**PROBLEM STATEMENT:** Copy out exactly the stretch of the listing below that begins at the line containing "- CdsB: L-cysteine desulfidase YhaM (COG3681)" and ends at the line containing "Complex Portal accession: CPX-5997", and copy nothing outside it.

**EXERCISE MATERIAL:**
>>>

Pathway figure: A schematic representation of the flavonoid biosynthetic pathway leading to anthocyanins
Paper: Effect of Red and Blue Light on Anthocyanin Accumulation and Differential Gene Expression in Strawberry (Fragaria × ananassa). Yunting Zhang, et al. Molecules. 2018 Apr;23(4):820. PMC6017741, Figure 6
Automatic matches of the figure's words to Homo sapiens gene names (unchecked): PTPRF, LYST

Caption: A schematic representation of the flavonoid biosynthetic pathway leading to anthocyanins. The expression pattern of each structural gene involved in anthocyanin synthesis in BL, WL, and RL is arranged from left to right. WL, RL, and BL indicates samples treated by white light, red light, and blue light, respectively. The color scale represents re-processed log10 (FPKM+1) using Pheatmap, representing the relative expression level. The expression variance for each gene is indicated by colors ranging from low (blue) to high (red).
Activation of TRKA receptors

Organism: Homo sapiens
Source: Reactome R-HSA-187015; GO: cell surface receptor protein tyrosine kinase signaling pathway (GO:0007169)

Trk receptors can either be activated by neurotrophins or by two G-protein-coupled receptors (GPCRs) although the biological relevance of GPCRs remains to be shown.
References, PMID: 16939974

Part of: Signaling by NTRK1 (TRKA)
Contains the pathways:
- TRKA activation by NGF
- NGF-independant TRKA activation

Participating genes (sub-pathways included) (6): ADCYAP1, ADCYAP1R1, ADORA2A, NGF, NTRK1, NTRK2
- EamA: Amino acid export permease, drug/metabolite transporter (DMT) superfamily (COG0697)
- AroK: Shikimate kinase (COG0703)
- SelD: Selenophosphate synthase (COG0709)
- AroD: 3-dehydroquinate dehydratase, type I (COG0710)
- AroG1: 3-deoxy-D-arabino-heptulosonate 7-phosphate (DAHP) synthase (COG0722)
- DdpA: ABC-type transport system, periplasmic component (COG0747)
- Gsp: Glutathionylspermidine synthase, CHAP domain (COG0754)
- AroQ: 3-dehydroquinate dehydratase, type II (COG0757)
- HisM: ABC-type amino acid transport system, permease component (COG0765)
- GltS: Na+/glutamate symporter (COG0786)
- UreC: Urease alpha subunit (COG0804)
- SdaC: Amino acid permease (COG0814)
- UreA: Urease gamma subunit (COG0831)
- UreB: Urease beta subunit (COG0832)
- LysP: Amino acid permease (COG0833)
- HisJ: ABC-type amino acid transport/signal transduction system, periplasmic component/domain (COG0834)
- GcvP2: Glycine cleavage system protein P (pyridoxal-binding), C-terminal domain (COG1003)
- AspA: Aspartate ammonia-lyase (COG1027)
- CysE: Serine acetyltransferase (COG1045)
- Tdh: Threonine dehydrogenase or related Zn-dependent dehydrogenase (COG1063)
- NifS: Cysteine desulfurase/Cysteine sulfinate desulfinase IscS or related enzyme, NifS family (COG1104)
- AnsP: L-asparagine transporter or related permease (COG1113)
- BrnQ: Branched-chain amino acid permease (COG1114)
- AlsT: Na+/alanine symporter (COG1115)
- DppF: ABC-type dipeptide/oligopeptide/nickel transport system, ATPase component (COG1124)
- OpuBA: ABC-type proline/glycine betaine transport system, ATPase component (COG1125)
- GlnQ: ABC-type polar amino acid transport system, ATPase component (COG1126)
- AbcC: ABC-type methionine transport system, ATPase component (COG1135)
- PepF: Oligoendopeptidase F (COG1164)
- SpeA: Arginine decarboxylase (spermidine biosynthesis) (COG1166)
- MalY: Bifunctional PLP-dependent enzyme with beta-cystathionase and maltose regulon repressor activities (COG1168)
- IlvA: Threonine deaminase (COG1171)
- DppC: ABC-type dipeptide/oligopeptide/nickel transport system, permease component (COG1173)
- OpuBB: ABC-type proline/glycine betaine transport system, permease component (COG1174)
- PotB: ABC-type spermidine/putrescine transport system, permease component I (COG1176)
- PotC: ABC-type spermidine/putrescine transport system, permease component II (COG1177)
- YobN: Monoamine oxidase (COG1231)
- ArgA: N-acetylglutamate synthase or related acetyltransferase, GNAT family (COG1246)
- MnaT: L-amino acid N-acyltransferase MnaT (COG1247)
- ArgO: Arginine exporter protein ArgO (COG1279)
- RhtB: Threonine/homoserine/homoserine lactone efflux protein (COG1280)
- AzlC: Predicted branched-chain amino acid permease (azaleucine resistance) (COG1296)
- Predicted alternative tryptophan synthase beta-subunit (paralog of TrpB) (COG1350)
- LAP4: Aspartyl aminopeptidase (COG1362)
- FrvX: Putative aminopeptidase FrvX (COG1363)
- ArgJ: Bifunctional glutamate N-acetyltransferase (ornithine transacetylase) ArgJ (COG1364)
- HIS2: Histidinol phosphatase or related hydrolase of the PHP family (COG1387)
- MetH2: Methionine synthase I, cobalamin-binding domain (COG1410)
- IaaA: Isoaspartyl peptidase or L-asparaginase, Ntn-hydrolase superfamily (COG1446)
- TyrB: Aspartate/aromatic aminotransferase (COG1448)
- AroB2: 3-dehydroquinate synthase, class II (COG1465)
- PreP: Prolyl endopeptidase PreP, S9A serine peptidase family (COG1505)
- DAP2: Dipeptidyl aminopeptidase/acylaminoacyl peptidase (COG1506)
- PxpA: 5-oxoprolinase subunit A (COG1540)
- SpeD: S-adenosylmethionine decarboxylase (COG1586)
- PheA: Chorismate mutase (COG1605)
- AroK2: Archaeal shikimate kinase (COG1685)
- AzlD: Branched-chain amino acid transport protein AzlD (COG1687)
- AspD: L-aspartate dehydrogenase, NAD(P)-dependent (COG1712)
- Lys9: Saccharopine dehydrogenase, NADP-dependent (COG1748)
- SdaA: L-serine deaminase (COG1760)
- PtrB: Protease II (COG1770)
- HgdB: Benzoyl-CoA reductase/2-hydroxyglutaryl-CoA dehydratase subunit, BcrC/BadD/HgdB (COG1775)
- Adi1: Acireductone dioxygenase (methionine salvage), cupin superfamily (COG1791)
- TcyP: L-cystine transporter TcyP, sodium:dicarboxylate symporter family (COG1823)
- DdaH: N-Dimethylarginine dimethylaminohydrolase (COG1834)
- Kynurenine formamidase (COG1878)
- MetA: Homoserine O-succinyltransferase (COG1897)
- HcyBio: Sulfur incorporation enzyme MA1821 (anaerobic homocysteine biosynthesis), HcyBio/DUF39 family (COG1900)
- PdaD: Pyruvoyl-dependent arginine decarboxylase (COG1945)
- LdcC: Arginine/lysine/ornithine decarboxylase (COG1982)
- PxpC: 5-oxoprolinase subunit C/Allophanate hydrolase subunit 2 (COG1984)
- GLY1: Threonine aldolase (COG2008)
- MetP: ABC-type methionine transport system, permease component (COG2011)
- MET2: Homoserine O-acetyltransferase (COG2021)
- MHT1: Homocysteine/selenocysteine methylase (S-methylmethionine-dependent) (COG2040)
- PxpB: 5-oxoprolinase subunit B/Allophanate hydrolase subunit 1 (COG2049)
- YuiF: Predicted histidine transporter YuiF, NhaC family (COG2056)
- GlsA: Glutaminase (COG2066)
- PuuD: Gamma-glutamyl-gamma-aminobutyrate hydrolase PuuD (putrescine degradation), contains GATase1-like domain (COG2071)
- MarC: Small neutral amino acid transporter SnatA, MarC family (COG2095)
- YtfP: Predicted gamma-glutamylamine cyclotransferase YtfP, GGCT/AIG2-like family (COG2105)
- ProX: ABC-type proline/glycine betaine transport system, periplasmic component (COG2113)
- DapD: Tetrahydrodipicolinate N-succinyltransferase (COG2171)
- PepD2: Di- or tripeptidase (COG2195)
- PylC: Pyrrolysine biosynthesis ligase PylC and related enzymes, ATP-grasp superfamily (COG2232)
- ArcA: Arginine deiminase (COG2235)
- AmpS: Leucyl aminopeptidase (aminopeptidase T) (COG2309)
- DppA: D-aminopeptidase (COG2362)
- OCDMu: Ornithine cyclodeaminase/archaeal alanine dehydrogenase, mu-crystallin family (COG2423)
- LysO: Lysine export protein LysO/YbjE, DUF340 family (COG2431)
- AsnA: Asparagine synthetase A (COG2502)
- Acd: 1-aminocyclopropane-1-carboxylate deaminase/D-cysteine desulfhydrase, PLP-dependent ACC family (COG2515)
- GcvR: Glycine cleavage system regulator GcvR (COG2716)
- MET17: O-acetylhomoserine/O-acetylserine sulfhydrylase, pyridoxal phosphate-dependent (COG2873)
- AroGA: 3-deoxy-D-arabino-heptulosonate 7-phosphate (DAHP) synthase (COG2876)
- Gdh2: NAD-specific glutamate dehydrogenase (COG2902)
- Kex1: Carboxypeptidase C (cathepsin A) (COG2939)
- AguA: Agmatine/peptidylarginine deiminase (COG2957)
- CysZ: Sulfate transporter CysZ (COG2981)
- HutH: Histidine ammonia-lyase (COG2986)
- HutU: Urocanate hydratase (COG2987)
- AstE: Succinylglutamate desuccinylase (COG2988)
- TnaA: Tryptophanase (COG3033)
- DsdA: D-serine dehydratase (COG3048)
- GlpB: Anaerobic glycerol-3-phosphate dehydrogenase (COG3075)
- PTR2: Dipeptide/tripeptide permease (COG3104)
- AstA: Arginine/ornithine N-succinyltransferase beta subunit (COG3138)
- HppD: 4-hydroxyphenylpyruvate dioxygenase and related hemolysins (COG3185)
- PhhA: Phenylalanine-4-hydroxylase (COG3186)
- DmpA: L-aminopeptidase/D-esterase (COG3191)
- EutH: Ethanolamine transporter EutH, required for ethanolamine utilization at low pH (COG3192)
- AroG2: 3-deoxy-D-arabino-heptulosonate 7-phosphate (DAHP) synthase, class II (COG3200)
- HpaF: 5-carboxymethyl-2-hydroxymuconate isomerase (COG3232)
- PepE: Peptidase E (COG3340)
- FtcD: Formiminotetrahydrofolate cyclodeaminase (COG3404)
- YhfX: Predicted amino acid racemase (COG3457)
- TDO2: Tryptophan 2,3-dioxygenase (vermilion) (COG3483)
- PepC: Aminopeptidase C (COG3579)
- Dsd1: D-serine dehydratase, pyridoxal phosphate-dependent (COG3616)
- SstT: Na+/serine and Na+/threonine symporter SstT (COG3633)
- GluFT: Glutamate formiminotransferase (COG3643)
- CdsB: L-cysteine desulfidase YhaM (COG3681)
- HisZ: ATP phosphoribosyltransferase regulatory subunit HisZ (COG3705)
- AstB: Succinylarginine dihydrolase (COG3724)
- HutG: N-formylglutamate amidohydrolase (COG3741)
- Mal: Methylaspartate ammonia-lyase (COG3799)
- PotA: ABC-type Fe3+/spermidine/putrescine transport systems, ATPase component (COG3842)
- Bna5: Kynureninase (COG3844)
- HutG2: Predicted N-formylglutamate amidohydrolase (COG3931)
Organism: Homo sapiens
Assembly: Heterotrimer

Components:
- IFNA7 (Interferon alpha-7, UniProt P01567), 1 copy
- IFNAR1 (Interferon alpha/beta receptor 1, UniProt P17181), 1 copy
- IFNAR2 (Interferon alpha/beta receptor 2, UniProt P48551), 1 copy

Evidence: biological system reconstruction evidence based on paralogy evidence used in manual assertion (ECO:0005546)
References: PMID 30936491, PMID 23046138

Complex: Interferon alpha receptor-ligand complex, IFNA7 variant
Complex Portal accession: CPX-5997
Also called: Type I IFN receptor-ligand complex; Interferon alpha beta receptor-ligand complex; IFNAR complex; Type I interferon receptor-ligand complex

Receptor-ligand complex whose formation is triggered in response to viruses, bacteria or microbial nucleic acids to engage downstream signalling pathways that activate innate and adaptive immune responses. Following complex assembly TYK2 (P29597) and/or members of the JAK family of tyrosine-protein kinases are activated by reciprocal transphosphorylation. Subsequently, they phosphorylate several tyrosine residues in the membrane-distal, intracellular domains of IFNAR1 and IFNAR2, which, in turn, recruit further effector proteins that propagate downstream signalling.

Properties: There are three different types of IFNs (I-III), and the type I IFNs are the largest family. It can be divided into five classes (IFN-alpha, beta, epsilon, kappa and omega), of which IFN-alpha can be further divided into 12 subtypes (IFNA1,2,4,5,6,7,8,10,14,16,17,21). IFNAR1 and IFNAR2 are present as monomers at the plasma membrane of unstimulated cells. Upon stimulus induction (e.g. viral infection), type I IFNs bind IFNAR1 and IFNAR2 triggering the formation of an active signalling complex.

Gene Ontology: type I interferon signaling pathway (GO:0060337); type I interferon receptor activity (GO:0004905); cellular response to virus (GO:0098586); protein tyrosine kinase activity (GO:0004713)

<<<
>>>

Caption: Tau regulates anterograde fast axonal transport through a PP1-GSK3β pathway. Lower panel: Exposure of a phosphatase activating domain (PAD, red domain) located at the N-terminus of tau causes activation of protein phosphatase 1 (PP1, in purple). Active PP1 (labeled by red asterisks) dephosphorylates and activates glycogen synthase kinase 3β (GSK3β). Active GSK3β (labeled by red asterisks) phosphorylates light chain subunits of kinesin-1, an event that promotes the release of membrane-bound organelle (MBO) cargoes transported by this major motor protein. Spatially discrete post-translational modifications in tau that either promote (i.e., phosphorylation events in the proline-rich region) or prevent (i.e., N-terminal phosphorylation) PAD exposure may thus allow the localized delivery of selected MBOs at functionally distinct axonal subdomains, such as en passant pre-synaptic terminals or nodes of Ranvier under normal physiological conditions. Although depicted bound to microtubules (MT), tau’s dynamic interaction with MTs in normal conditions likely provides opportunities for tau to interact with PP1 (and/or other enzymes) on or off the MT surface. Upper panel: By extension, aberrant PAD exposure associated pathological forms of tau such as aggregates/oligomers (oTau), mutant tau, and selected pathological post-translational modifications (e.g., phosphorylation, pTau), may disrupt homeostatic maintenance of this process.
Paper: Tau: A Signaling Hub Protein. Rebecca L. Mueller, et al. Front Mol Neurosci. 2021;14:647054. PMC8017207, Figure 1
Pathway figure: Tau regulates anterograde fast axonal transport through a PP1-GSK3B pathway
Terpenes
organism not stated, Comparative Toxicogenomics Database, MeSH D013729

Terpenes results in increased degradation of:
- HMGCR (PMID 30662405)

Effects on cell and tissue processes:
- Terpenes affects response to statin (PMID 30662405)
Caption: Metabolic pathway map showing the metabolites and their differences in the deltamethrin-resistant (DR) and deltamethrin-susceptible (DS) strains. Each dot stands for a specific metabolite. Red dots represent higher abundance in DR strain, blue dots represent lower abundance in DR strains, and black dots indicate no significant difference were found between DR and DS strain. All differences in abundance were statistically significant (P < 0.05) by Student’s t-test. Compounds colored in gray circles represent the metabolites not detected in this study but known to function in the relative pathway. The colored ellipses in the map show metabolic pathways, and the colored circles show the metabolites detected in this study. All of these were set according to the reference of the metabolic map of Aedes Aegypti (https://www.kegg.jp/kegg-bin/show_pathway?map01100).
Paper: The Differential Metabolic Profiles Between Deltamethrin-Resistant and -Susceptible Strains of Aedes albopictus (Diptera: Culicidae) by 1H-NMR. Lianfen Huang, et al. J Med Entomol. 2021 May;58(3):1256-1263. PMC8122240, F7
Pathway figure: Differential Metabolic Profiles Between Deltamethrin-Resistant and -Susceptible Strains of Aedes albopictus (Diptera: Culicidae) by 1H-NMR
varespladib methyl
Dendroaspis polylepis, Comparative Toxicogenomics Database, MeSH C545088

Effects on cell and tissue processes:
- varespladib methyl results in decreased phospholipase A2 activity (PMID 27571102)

<<<

**EXERCISE RESULT:**
- CdsB: L-cysteine desulfidase YhaM (COG3681)
- HisZ: ATP phosphoribosyltransferase regulatory subunit HisZ (COG3705)
- AstB: Succinylarginine dihydrolase (COG3724)
- HutG: N-formylglutamate amidohydrolase (COG3741)
- Mal: Methylaspartate ammonia-lyase (COG3799)
- PotA: ABC-type Fe3+/spermidine/putrescine transport systems, ATPase component (COG3842)
- Bna5: Kynureninase (COG3844)
- HutG2: Predicted N-formylglutamate amidohydrolase (COG3931)
Organism: Homo sapiens
Assembly: Heterotrimer

Components:
- IFNA7 (Interferon alpha-7, UniProt P01567), 1 copy
- IFNAR1 (Interferon alpha/beta receptor 1, UniProt P17181), 1 copy
- IFNAR2 (Interferon alpha/beta receptor 2, UniProt P48551), 1 copy

Evidence: biological system reconstruction evidence based on paralogy evidence used in manual assertion (ECO:0005546)
References: PMID 30936491, PMID 23046138

Complex: Interferon alpha receptor-ligand complex, IFNA7 variant
Complex Portal accession: CPX-5997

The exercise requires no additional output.